“如果我站在十年前的媒体人视角,作为文化节目的掌舵者,我会想到文化出版行业被洗礼了,衰落了,会想到出了哪些问题,会有点‘哀其不幸怒其不争’的感叹。但中间经历过互联网垂直平台的运营,经历过实体书店的经营,再回头来看我所熟悉的文化出版行业现状,第一时间想到的不是感慨和发问,而是会想到能不能去做一些破题的实践:
比如说作家到底是不是一种大众文化偶像?如果是的话他们为什么没有充分享受到大众文化消费升级的红利?
这个问题又是双向的解题思路。
一个方向指向了中国作家是不是享受到了与他们创作能力匹配的财富收入、社会尊重和大众影响力。一个方向指向了中国的文化消费者是不是能在自己的日常生活领域里真正接触到自己的文化偶像,作家不是爱豆,读者也没有饭圈行为,那么他们接触文化偶像的行为目的是什么?实际需求是什么?以什么方式接触是双方都受益的?如何满足双方的需求并使他们都有所获益?”
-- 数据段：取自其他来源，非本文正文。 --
# GO0045909 positive regulation of vasodilation

Organism: Mus musculus
Source: miEAA, miRWalk GO mature

microRNAs (9):
mmu-miR-128-3p, mmu-miR-324-3p, mmu-miR-15a-5p, mmu-miR-541-5p, mmu-let-7b-5p, mmu-miR-501-3p, mmu-miR-9-5p, mmu-miR-125b-5p, mmu-miR-27b-3p
Set: negative regulation of proteasomal protein catabolic process
Species: Homo sapiens
Database: Harmonizome dataset GO Biological Process Annotations
Description: Any process that stops, prevents or reduces the frequency, rate or extent of proteasomal protein catabolic process. (Gene Ontology, GO_1901799)
Link: http://amigo.geneontology.org/amigo/term/GO:1901799
Set type: biological process
Association: gene-biological process associations from curated gene annotations
Measurement: association by literature curation

Genes (61):
- ANAPC1 (anaphase promoting complex subunit 1)
- ANAPC10 (anaphase promoting complex subunit 10)
- ANAPC11 (anaphase promoting complex subunit 11)
- ANAPC2 (anaphase promoting complex subunit 2)
- ANAPC4 (anaphase promoting complex subunit 4)
- ANAPC5 (anaphase promoting complex subunit 5)
- ANAPC7 (anaphase promoting complex subunit 7)
- APC (APC regulator of Wnt signaling pathway)
- ATM (ATM serine/threonine kinase)
- ATRAID (all-trans retinoic acid induced differentiation factor)
- BAG5 (BAG cochaperone 5)
- BAG6 (BAG cochaperone 6)
- BUB1 (BUB1 mitotic checkpoint serine/threonine kinase)
- BUB1B (BUB1 mitotic checkpoint serine/threonine kinase B)
- BUB3 (BUB3 mitotic checkpoint protein)
- CCAR2 (cell cycle and apoptosis regulator 2)
- CDC16 (cell division cycle 16)
- CDC20 (cell division cycle 20)
- CDC23 (cell division cycle 23)
- CDC26 (cell division cycle 26)
- CDC27 (cell division cycle 27)
- CENPF (centromere protein F)
- CSNK2A1 (casein kinase 2 alpha 1)
- CSNK2A2 (casein kinase 2 alpha 2)
- DAB2IP (DAB2 interacting protein)
- FBXO5 (F-box protein 5)
- FHIT (fragile histidine triad diadenosine triphosphatase)
- GABARAPL2 (GABA type A receptor associated protein like 2)
- GIPC1 (GIPC PDZ domain containing family member 1)
- HFE (homeostatic iron regulator)
- HSP90AB1 (heat shock protein 90 alpha family class B member 1)
- KLHL22 (kelch like family member 22)
- MAD1L1 (mitotic arrest deficient 1 like 1)
- MAD2L1 (mitotic arrest deficient 2 like 1)
- MAD2L2 (mitotic arrest deficient 2 like 2)
- N4BP1 (NEDD4 binding protein 1)
- NELL1 (neural EGFL like 1)
- OPHN1 (oligophrenin 1)
- PARK7 (Parkinsonism associated deglycase)
- PBK (PDZ binding kinase)
- PLK1 (polo like kinase 1)
- PRKCG (protein kinase C gamma)
- PSMF1 (proteasome inhibitor subunit 1)
- PSMG2 (proteasome assembly chaperone 2)
- SENP1 (SUMO specific peptidase 1)
- SHH (sonic hedgehog signaling molecule)
- STIL (STIL centriolar assembly protein)
- SVIP (small VCP interacting protein)
- TAF9 (TATA-box binding protein associated factor 9)
- TEX14 (testis expressed 14, intercellular bridge forming factor)
- TLK2 (tousled like kinase 2)
- TPR (translocated promoter region, nuclear basket protein)
- TTK (TTK protein kinase)
- UBE2C (ubiquitin conjugating enzyme E2 C)
- UBE2D1 (ubiquitin conjugating enzyme E2 D1)
- UBE2E1 (ubiquitin conjugating enzyme E2 E1)
- UBXN1 (UBX domain protein 1)
- USP14 (ubiquitin specific peptidase 14)
- USP44 (ubiquitin specific peptidase 44)
- WAC (WW domain containing adaptor with coiled-coil)
- ZNF207 (zinc finger protein 207)
# WP207 Nucleotide GPCRs

Organism: Mus musculus
Source: miEAA, miRWalk Pathways mature

microRNAs (4):
mmu-miR-128-3p, mmu-miR-27b-3p, mmu-miR-340-5p, mmu-miR-425-5p
# MP_THIN_CEREBELLAR_GRANULE_LAYER

Organism: Mus musculus
Source: MSigDB 2026.2.Mm, Mammalian Phenotype Ontology

reduced thickness of the innermost cortical layer of the cerebellum that contains granule cells

Members (18):
Afg3l2, Astn1, Cit, Gas1, Grin2c, Hgs, Kcnj6, Mast1, Myh10, Neurod4, Pianp, Pou1f1, Rb1, Rogdi, Rora, Trp53, Tubb4a, Wwox

Exact source: MP:0006099
Organism: Mus musculus
Source: miEAA, GO Annotations indirect mature

microRNAs (26):
mmu-miR-1a-3p, mmu-miR-212-5p, mmu-miR-883a-5p, mmu-miR-22-3p, mmu-miR-340-5p, mmu-miR-377-3p, mmu-miR-344d-3p, mmu-miR-466q, mmu-miR-410-3p, mmu-miR-362-3p, mmu-miR-16-5p, mmu-miR-24-3p, mmu-miR-590-3p, mmu-miR-874-3p, mmu-miR-344e-3p, mmu-miR-136-5p, mmu-miR-1843b-5p, mmu-miR-369-3p, mmu-miR-15a-5p, mmu-miR-223-3p, mmu-miR-3473c, mmu-miR-374b-5p, mmu-miR-297a-5p, mmu-miR-432, mmu-miR-7b-5p,
mmu-miR-329-3p

microRNA set: 7SK snRNA binding (GO:0097322)
Set: PMC10142227-12967 2023 4126 MOESM4 ESM.xlsx-Log 2 Up-gene Id
Species: Homo sapiens
Database: Enrichr library Rummagene signatures
Study: PMC10142227
Set type: gene sets mined from supplementary tables of open-access papers
Resource: https://rummagene.com/

Labelled up (201):
ABCC2, ABCC3, ACAP1, ADM2, AGR2, AJUBA, AKNA, AMPD3, ANGPTL4, ANKRD1, AOX1, ARAP2, ARC, ARHGAP26, ASNS, ATP1A2, ATP8B2, BCAR3, BEST1, BIRC3, BOLA2, BOLA2B, CACNA1A, CCBE1, CCDC110,
CDK5RAP3, CDKN2A, CDKN2B, CEBPG, CHAC1, CLDN1, CLGN, CMKLR2, CNN1, COL11A2, CPLANE2, CREB5, CRYBG1, CSTA, CXCL1, CXCL2, CXCL3, CYB5A, CYP2R1, DDIT3, DENND2D, DHRS2, DMGDH, DNAH3, DUSP5,
DUSP6, ECM1, ECM2, EEF2KMT, EGFL8, EID3, EMP1, ENC1, EPGN, EPS8, EREG, ERN1, ERRFI1, ETV4, ETV5, F3, FAM167A, FAM24A, FAM24B, FAM86B1, FAM86B2, FCGBP, FCMR, FGF21, FLRT1,
FOXD1, FST, FUT1, GADD45A, GDF15, GDPD1, GPR3, GRK4, H2BC13, HHAT, HKDC1, HMGA2, HRK, HTRA3, IER3, IFIT2, IGSF23, IL11, IL18, IL1A, IL20, IL24, IL6, IL7R, INHBE,
INPP5D, ISG15, ITGAL, ITGB4, JAG1, KBTBD8, KIAA1549L, KIF21B, KLHDC7B, KLHL3, KLHL31, KRT33A, LARP6, LETM2, LIF, LIPG, LMO4, MAFF, MAL2, MASP1, MFAP3L, MFSD2A, MLXIPL, NECAB2, NECTIN4,
NIBAN1, NLRP1, NPAS2, NTN4, NTSR1, NUDT4, NUPR1, OSBPL6, PAG1, PCDH1, PCK2, PGF, PHLDA1, PIP5K1B, PIP5KL1, PKD1, PLAC1, PLK3, PNPLA1, PRAG1, PRSS22, PSCA, PSPH, RAB7B, RAPGEF3,
RBP4, RBPJL, RHEBL1, RIGI, RNF144B, RSPO3, RUMY1, RUMY2, RUMY3, RUMY4, RUNX2, SCN4A, SDR16C5, SERPINE1, SERPINE2, SERPINI1, SESN2, SHC4, SLC12A8, SLC22A15, SLC22A23, SLC25A27, SLC35A1, SLC48A1, SLC7A11,
SLCO2A1, SPRED3, SPRY4, SRPX2, STC2, SVOPL, TINAGL1, TMEM151A, TMEM154, TMEM45B, TMOD2, TNC, TNFRSF9, TPBG, TRIB3, TSPAN8, TTC9, ULBP1, ULBP2, ULBP3, UNC13A, UNC5B, VEGFA, VGF, ZNF585A,
ZNF585B
Organism: Homo sapiens
Source: Enrichr library BioPlex 2017
Set type: proteins that physically interact with the named protein or belong to its complex
Resource: http://bioplex.hms.harvard.edu/

Genes (15):
ACTR10, ACTR1A, ACTR1B, ARFGAP1, DCTN1, DCTN2, DCTN3, DCTN4, DCTN5, DCTN6, GNAI1, GNAI2, GNAI3, MTCH1, SPAG5

Gene set: RIC8A
atelosteogenesis
Saccharomyces cerevisiae S288C, Alliance of Genome Resources disease annotations

An osteochondrodysplasia that is characterized by specific patterns of aplasia/hypoplasia of humeri, femora, spine in newborns.

Identifier: DOID:0050648
Parent terms: is a spinal disease; is a osteochondrodysplasia
Evidence codes: IEA electronic annotation

Associated genes (1):
- YPR003C (uncharacterized protein): implicated via orthology, IEA based on SLC26A2 (Hsa)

2019年1月,由资深媒体人,知名文化节目主持人庄婧打造的“青梅华语作家榜”在北京问世并在海南三亚启动第一次发榜。发榜前夕庄婧在微信朋友圈和微博发起了极烧脑的预告悬念系列海报,没有人能猜中她即将发布的是一张要引领读者阅读的华语作家榜,但这系列海报又燃烧起了大家对于这款产品和她所提出问题的极大兴趣。
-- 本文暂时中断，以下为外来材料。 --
Set: Breast - Mammary Tissue Male 40-49
Species: Homo sapiens
Database: Enrichr library GTEx Tissues V8 2023
Set type: genes expressed above or below average in a tissue or tissue sample
Resource: https://gtexportal.org/home/

Up-regulated or higher (65):
- IGF1 (insulin like growth factor 1)
- TACR1 (tachykinin receptor 1)
- CD36 (CD36 molecule (CD36 blood group))
- CIDEC (cell death inducing DFFA like effector c)
- ADGRL4 (adhesion G protein-coupled receptor L4)
- SCGB2A2 (secretoglobin family 2A member 2)
- TMEM132C (transmembrane protein 132C)
- TIMP4 (TIMP metallopeptidase inhibitor 4)
- ADAMTS3 (ADAM metallopeptidase with thrombospondin type 1 motif 3)
- AQP7 (aquaporin 7)
- MMRN2 (multimerin 2)
- PEMT (phosphatidylethanolamine N-methyltransferase)
- TRPS1 (transcriptional repressor GATA binding 1)
- APOL4 (apolipoprotein L4)
- CLDN5 (claudin 5)
- ANGPT4 (angiopoietin 4)
- TFAP2B (transcription factor AP-2 beta)
- GPR146 (G protein-coupled receptor 146)
- ZNF366 (zinc finger protein 366)
- USHBP1 (USH1 protein network component harmonin binding protein 1)
- SCGB1D2 (secretoglobin family 1D member 2)
- S1PR1 (sphingosine-1-phosphate receptor 1)
- NLRP8 (NLR family pyrin domain containing 8)
- ADCY4 (adenylate cyclase 4)
- GLRA3 (glycine receptor alpha 3)
- MDFI (MyoD family inhibitor)
- LIPE (lipase E, hormone sensitive type)
- FAM124B (family with sequence similarity 124 member B)
- RAMP2 (receptor activity modifying protein 2)
- PLIN1 (perilipin 1)
- PI15 (peptidase inhibitor 15)
- NOSTRIN (nitric oxide synthase trafficking)
- CYYR1 (cysteine and tyrosine rich 1)
- HCAR1 (hydroxycarboxylic acid receptor 1)
- GPIHBP1 (glycosylphosphatidylinositol anchored high density lipoprotein binding protein 1)
- RBP7 (retinol binding protein 7)
- FABP4 (fatty acid binding protein 4)
- SELP (selectin P)
- CD300LG (CD300 molecule like family member g)
- ADRB2 (adrenoceptor beta 2)
- ANKRD30A (ankyrin repeat domain 30A)
- NPY2R (neuropeptide Y receptor Y2)
- PNPLA2 (patatin like domain 2, triacylglycerol lipase)
- ALX4 (ALX homeobox 4)
- ARHGAP40 (Rho GTPase activating protein 40)
- AVPR2 (arginine vasopressin receptor 2)
- SOX17 (SRY-box transcription factor 17)
- INHBB (inhibin subunit beta B)
- HSPA12B (heat shock protein family A (Hsp70) member 12B)
- SPAAR (small regulatory polypeptide of amino acid response)
- PTHLH (parathyroid hormone like hormone)
- TMEM26 (transmembrane protein 26)
- GSC (goosecoid homeobox)
- SEMA3G (semaphorin 3G)
- FGF10 (fibroblast growth factor 10)
- VTCN1 (V-set domain containing T cell activation inhibitor 1)
- NOTCH4 (notch receptor 4)
- PPARG (peroxisome proliferator activated receptor gamma)
- TNN (tenascin N)
- MEOX1 (mesenchyme homeobox 1)
- HEBP2 (heme binding protein 2)
- SLC19A3 (solute carrier family 19 member 3)
- ARHGEF15 (Rho guanine nucleotide exchange factor 15)
- BTNL9 (butyrophilin like 9)
- PROKR1 (prokineticin receptor 1)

疑问一:这种全新整合互联网和文化出版阅读行业的玩法看起来十分新鲜但也让人有种不知道“葫芦里卖什么药”的疑问。五大指数是什么意思?不依赖销量出榜单的话,读者会买账吗?
疑问二:作为传统电视文化栏目的资深掌舵者和知名主持人,这一次亮相的身份变成了青梅华语作家榜创办人,这听起来更应该是出版社或者业界平台该做的事。这是她该做的事吗?
疑问三:十年读书节目经验使得庄婧与她的团队和作家有着良好互动关系,甚至很多作家是她本人的好友,作为应遵循公平公正原则的测评类榜单,这一身份不互相冲突吗?会不会搞成大作家联盟或者是操办给大作家们的“行业盛会”?
我们在作家榜二月榜发布前,带着对作家榜的期待、兴趣和疑问,与庄婧面对面做了一次Q&A,她也针对我们的问题做了相当全面和准确的解答:
(“青梅华语作家榜”在以下访谈中部分简称为“作家榜”)
Q:作为一个出身传统电视媒体的文化节目掌舵人,不应该做新媒体转型吗?我全程旁观了您的系列预告海报,对其中悬念印象特别深刻,但我觉得大家应该跟我一样,都没猜到您要发布的是作家榜吧,为什么会想到做“青梅华语作家榜”?
A:对,在预告发布的那个系列海报里虽然我集中设置了一些我们作家榜的核心价值取向和将解决的问题在里面,但猜测的方向普遍是新的音视频节目,新书发布,往互联网方向猜的基本上是阅读app,知识付费平台,确实没人猜准,但这个也很难真的猜准吧。那个系列海报印证了大家对这方面的事有想法,有期待,有兴趣。但到底是什么样的产品,如何去解决问题,是我的事。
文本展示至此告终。